# [What is being asked]
Under this line are the records; write out word for word the part that begins at the line containing "Genes: (peg.606 and" and ends at the line containing "H2O [cytosol] + ATP [cytosol] + Glycerol-3-phosphate", and no more.

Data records
######
18. L-methionine R-oxide transport via ABC system
   H2O [cytosol] + ATP [cytosol] + L-methionine R-oxide [extracellular] → ADP [cytosol] + Phosphate [cytosol] + H+ [cytosol] + L-methionine R-oxide [cytosol]
   Genes: peg.1666 and peg.4296 and peg.4297

19. L-Leucine-ABC transport, EC 3.6.3.22
   H2O [cytosol] + ATP [cytosol] + L-Leucine [extracellular] → ADP [cytosol] + Phosphate [cytosol] + H+ [cytosol] + L-Leucine [cytosol]
   Genes: (peg.2433 and peg.2435 and peg.2436 and peg.2437 and peg.2438) or (peg.1142) or (peg.5190 and peg.5193 and peg.5194) or (peg.1433 and peg.1435) or (peg.4321 and peg.4323 and peg.4324) or (peg.2287) or (peg.3940 and peg.3941 and peg.3943)

20. succinate transporter in/out via proton symport, EC 2.A.56.-.-
   Succinate [extracellular] + H+ [extracellular] ⇌ Succinate [cytosol] + H+ [cytosol]
   Genes: (peg.2982) or (peg.2754) or (peg.3102) or (peg.4634) or (peg.3003) or (peg.3139)

21. Potassium ABC transporter, EC 3.6.3.10, 3.6.3.12, 7.2.2.d
   H2O [cytosol] + ATP [cytosol] + K+ [extracellular] → ADP [cytosol] + Phosphate [cytosol] + H+ [cytosol] + K+ [cytosol]
   Genes: peg.3626 and peg.3627 and peg.3629

22. Fe(III)dicitrate-ABC transport, EC 3.6.3.34, 7.2.2.r
   H2O [cytosol] + ATP [cytosol] + Fe(III)dicitrate [extracellular] → ADP [cytosol] + Phosphate [cytosol] + H+ [cytosol] + Fe(III)dicitrate [cytosol]
   Genes: peg.3229 and peg.3521

23. methanesulfonate transport via ABC system
   H2O [cytosol] + ATP [cytosol] + methanesulfonate [extracellular] → ADP [cytosol] + Phosphate [cytosol] + H+ [cytosol] + methanesulfonate [cytosol]
   Genes: (peg.5292 and peg.5293 and peg.5294) or (peg.1898) or (peg.3968 and peg.3969 and peg.3970) or (peg.5263)

24. Orthophosphate-ABC transport, EC 3.6.3.27, 3.A.1.7.-, 7.3.2.1
   H2O [cytosol] + ATP [cytosol] + Phosphate [extracellular] ⇌ ADP [cytosol] + 2 Phosphate [cytosol] + H+ [cytosol]
   Genes: peg.411 and peg.412 and peg.413 and peg.414

25. cytochrome oxidase bd (menaquinol-8: 2 protons)
   0.5 O2 [cytosol] + 2 H+ [cytosol] + Menaquinol 8 [cytosol] → H2O [cytosol] + 2 H+ [extracellular] + Menaquinone 8 [cytosol]
   Genes: (peg.130 and peg.131 and peg.132 and peg.133) or (peg.3908 and peg.3909) or (peg.2649) or (peg.2249 and peg.2250)

26. Nitrate reductase (Menaquinol-8)
   2 H+ [cytosol] + Nitrate [cytosol] + Menaquinol 8 [cytosol] ⇌ H2O [cytosol] + 2 H+ [extracellular] + Nitrite [cytosol] + Menaquinone 8 [cytosol]
   Genes: (peg.3724 and peg.3726) or (peg.4216)

27. Nitrate reductase (Ubiquinol-8), EC 1.7.99.4
   2 H+ [cytosol] + Nitrate [cytosol] + Ubiquinol-8 [cytosol] ⇌ H2O [cytosol] + 2 H+ [extracellular] + Nitrite [cytosol] + Ubiquinone-8 [cytosol]
   Genes: (peg.4216 and peg.4217 and peg.4218) or (peg.3724)

28. Gly-Try ABC transporters, EC 3.A.1.5.-
   H2O [cytosol] + ATP [cytosol] + Gly-Tyr [extracellular] → ADP [cytosol] + Phosphate [cytosol] + Gly-Tyr [cytosol]
   Genes: (peg.5280 and peg.5281 and peg.5283) or (peg.3109 and peg.3111) or (peg.3216 and peg.3219) or (peg.4425 and peg.4427 and peg.4428 and peg.4431) or (peg.3292 and peg.3293 and peg.3294 and peg.3295 and peg.3296) or (peg.3281 and peg.3283) or (peg.3930 and peg.3931 and peg.3932 and peg.3933 and peg.3934) or (peg.4239 and peg.4240 and peg.4241 and peg.4242 and peg.4243 and peg.4247 and peg.4248) or (peg.4329 and peg.4330 and peg.4331 and peg.4332) or (peg.2882) or (peg.4063 and peg.4064 and peg.4065 and peg.4066) or (peg.3057 and peg.3058 and peg.3059) or (peg.179 and peg.180 and peg.181) or (peg.2888 and peg.2889 and peg.2890) or (peg.4758 and peg.4759) or (peg.4249) or (peg.2877 and peg.2878) or (peg.2525 and peg.2526 and peg.2527 and peg.2528) or (peg.5347 and peg.5348) or (peg.1220 and peg.1221) or (peg.4928 and peg.4929 and peg.4931) or (peg.3275 and peg.3276) or (peg.4506) or (peg.4000 and peg.4002) or (peg.3253) or (peg.4470)

29. Sulfate-ABC transport, EC 3.6.3.25
   H2O [cytosol] + ATP [cytosol] + Sulfate [extracellular] → ADP [cytosol] + Phosphate [cytosol] + Sulfate [cytosol] + H+ [cytosol]
   Genes: (peg.817 and peg.818 and peg.819 and peg.820) or (peg.3340 and peg.3341 and peg.3342 and peg.3343)

30. sulfate transport in via proton symport, EC 2.A.53.-.-
   Sulfate [extracellular] + H+ [extracellular] ⇌ Sulfate [cytosol] + H+ [cytosol]
   Genes: peg.1175

31. NADH dehydrogenase (ubiquinone-8 & 3.5 protons), EC 1.6.5.3
   NADH [cytosol] + 4.5 H+ [cytosol] + Ubiquinone-8 [cytosol] ⇌ NAD [cytosol] + 3.5 H+ [extracellular] + Ubiquinol-8 [cytosol]
   Genes: peg.1285 and peg.1286 and peg.1287 and peg.1289 and peg.1291 and peg.1292 and peg.1293 and peg.1294 and peg.1295 and peg.1296 and peg.1297 and peg.1298 and peg.1299 and peg.1300

32. LYSt3r
   L-Lysine [cytosol] + H+ [extracellular] ⇌ L-Lysine [extracellular] + H+ [cytosol]
   Genes: peg.929

33. fumarate transport in/out via proton symport, EC 2.A.56.-.-
   H+ [extracellular] + Fumarate [extracellular] ⇌ H+ [cytosol] + Fumarate [cytosol]
   Genes: (peg.2982) or (peg.2754) or (peg.3102) or (peg.4634) or (peg.3003) or (peg.3139)

34. Isethionate transport via ABC system
   H2O [cytosol] + ATP [cytosol] + Isethionate [extracellular] → ADP [cytosol] + Phosphate [cytosol] + H+ [cytosol] + Isethionate [cytosol]
   Genes: (peg.5292 and peg.5293 and peg.5294) or (peg.1898) or (peg.3968 and peg.3969 and peg.3970) or (peg.5263)

35. chlorideion transport out via diffusion
   Cl- [extracellular] ⇌ Cl- [cytosol]
   Genes: (peg.1519) or (peg.829)

36. Biotin ABC transporter
   H2O [cytosol] + ATP [cytosol] + BIOT [extracellular] → ADP [cytosol] + Phosphate [cytosol] + H+ [cytosol] + BIOT [cytosol]
   Genes: peg.746

37. Dipeptide transport via ABC system (gly-glu)
   H2O [cytosol] + ATP [cytosol] + gly-glu-L [extracellular] → ADP [cytosol] + Phosphate [cytosol] + H+ [cytosol] + gly-glu-L [cytosol]
   Genes: (peg.5280 and peg.5281 and peg.5283) or (peg.3109 and peg.3111) or (peg.3216 and peg.3219) or (peg.4425 and peg.4427 and peg.4428 and peg.4431) or (peg.3292 and peg.3293 and peg.3294 and peg.3295 and peg.3296) or (peg.3281 and peg.3283) or (peg.3930 and peg.3931 and peg.3932 and peg.3933 and peg.3934) or (peg.4239 and peg.4240 and peg.4241 and peg.4242 and peg.4243 and peg.4247 and peg.4248) or (peg.4329 and peg.4330 and peg.4331 and peg.4332) or (peg.2882) or (peg.4063 and peg.4064 and peg.4065 and peg.4066) or (peg.3057 and peg.3058 and peg.3059) or (peg.179 and peg.180 and peg.181) or (peg.2888 and peg.2889 and peg.2890) or (peg.4758 and peg.4759) or (peg.4249) or (peg.2877 and peg.2878) or (peg.2525 and peg.2526 and peg.2527 and peg.2528) or (peg.5347 and peg.5348) or (peg.1220 and peg.1221) or (peg.4928 and peg.4929 and peg.4931) or (peg.3275 and peg.3276) or (peg.4506) or (peg.4000 and peg.4002) or (peg.3253) or (peg.4470)

38. Spermidine-ABC transport, EC 3.6.3.31
   H2O [cytosol] + ATP [cytosol] + Spermidine [extracellular] → ADP [cytosol] + Phosphate [cytosol] + H+ [cytosol] + Spermidine [cytosol]
   Genes: (peg.606 and peg.607 and peg.608 and peg.609) or (peg.4921 and peg.4922 and peg.4923 and peg.4924) or (peg.4376 and peg.4377) or (peg.5092 and peg.5094 and peg.5095 and peg.5096) or (peg.4229 and peg.4230 and peg.4231 and peg.4232) or (peg.4815)

39. manganese transport in via proton symport, EC 2.A.55.-.-
   Mn2+ [extracellular] + H+ [extracellular] → Mn2+ [cytosol] + H+ [cytosol]
   Genes: peg.1747

40. Manganese-ABC transport, EC 3.6.3.35, 3.A.1.15.-, 7.2.2.c
   H2O [cytosol] + ATP [cytosol] + Mn2+ [extracellular] → ADP [cytosol] + Phosphate [cytosol] + Mn2+ [cytosol] + H+ [cytosol]
   Genes: peg.4276 and peg.4277 and peg.4278 and peg.4279

41. sulfoacetate transport via ABC system
   H2O [cytosol] + ATP [cytosol] + Sulfoacetate [extracellular] → ADP [cytosol] + Phosphate [cytosol] + H+ [cytosol] + Sulfoacetate [cytosol]
   Genes: (peg.5292 and peg.5293 and peg.5294) or (peg.1898) or (peg.3968 and peg.3969 and peg.3970) or (peg.5263)

42. EX_pro_L_e
   L-Proline [extracellular] ⇌ L-Proline [cytosol]
   Genes: (peg.2164) or (peg.4136)

43. L-proline transport in via proton symport
   H+ [extracellular] + L-Proline [extracellular] ⇌ H+ [cytosol] + L-Proline [cytosol]
   Genes: (peg.2164) or (peg.4136)

44. sn-Glycerol ABC transport, EC 3.6.3.20, 7.6.2.j
   H2O [cytosol] + ATP [cytosol] + Glycerol-3-phosphate [extracellular] → ADP [cytosol] + Phosphate [cytosol] + H+ [cytosol] + Glycerol-3-phosphate [cytosol]
   Genes: (peg.382 and peg.384) or (peg.1424) or (peg.4455) or (peg.2932) or (peg.3715 and peg.3717 and peg.3718 and peg.3719 and peg.3720) or (peg.5134) or (peg.2939 and peg.2940 and peg.2941 and peg.2942 and peg.2943 and peg.2944 and peg.2946) or (peg.3030 and peg.3031 and peg.3032 and peg.3033) or (peg.297 and peg.298 and peg.299 and peg.300) or (peg.5072) or (peg.4748 and peg.4752) or (peg.4937)

45. L-Histidine-ABC transport, EC 3.6.3.21
   H2O [cytosol] + ATP [cytosol] + L-Histidine [extracellular] → ADP [cytosol] + Phosphate [cytosol] + H+ [cytosol] + L-Histidine [cytosol]
   Genes: (peg.2376 and peg.2378) or (peg.4705)

46. potassium transport out via proton antiport, EC 2.A.37.-.-
   H+ [extracellular] + K+ [cytosol] ⇌ H+ [cytosol] + K+ [extracellular]
   Genes: (peg.1224) or (peg.1470)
######
# [Your solution]
   Genes: (peg.606 and peg.607 and peg.608 and peg.609) or (peg.4921 and peg.4922 and peg.4923 and peg.4924) or (peg.4376 and peg.4377) or (peg.5092 and peg.5094 and peg.5095 and peg.5096) or (peg.4229 and peg.4230 and peg.4231 and peg.4232) or (peg.4815)

39. manganese transport in via proton symport, EC 2.A.55.-.-
   Mn2+ [extracellular] + H+ [extracellular] → Mn2+ [cytosol] + H+ [cytosol]
   Genes: peg.1747

40. Manganese-ABC transport, EC 3.6.3.35, 3.A.1.15.-, 7.2.2.c
   H2O [cytosol] + ATP [cytosol] + Mn2+ [extracellular] → ADP [cytosol] + Phosphate [cytosol] + Mn2+ [cytosol] + H+ [cytosol]
   Genes: peg.4276 and peg.4277 and peg.4278 and peg.4279

41. sulfoacetate transport via ABC system
   H2O [cytosol] + ATP [cytosol] + Sulfoacetate [extracellular] → ADP [cytosol] + Phosphate [cytosol] + H+ [cytosol] + Sulfoacetate [cytosol]
   Genes: (peg.5292 and peg.5293 and peg.5294) or (peg.1898) or (peg.3968 and peg.3969 and peg.3970) or (peg.5263)

42. EX_pro_L_e
   L-Proline [extracellular] ⇌ L-Proline [cytosol]
   Genes: (peg.2164) or (peg.4136)

43. L-proline transport in via proton symport
   H+ [extracellular] + L-Proline [extracellular] ⇌ H+ [cytosol] + L-Proline [cytosol]
   Genes: (peg.2164) or (peg.4136)

44. sn-Glycerol ABC transport, EC 3.6.3.20, 7.6.2.j
   H2O [cytosol] + ATP [cytosol] + Glycerol-3-phosphate [extracellular] → ADP [cytosol] + Phosphate [cytosol] + H+ [cytosol] + Glycerol-3-phosphate [cytosol]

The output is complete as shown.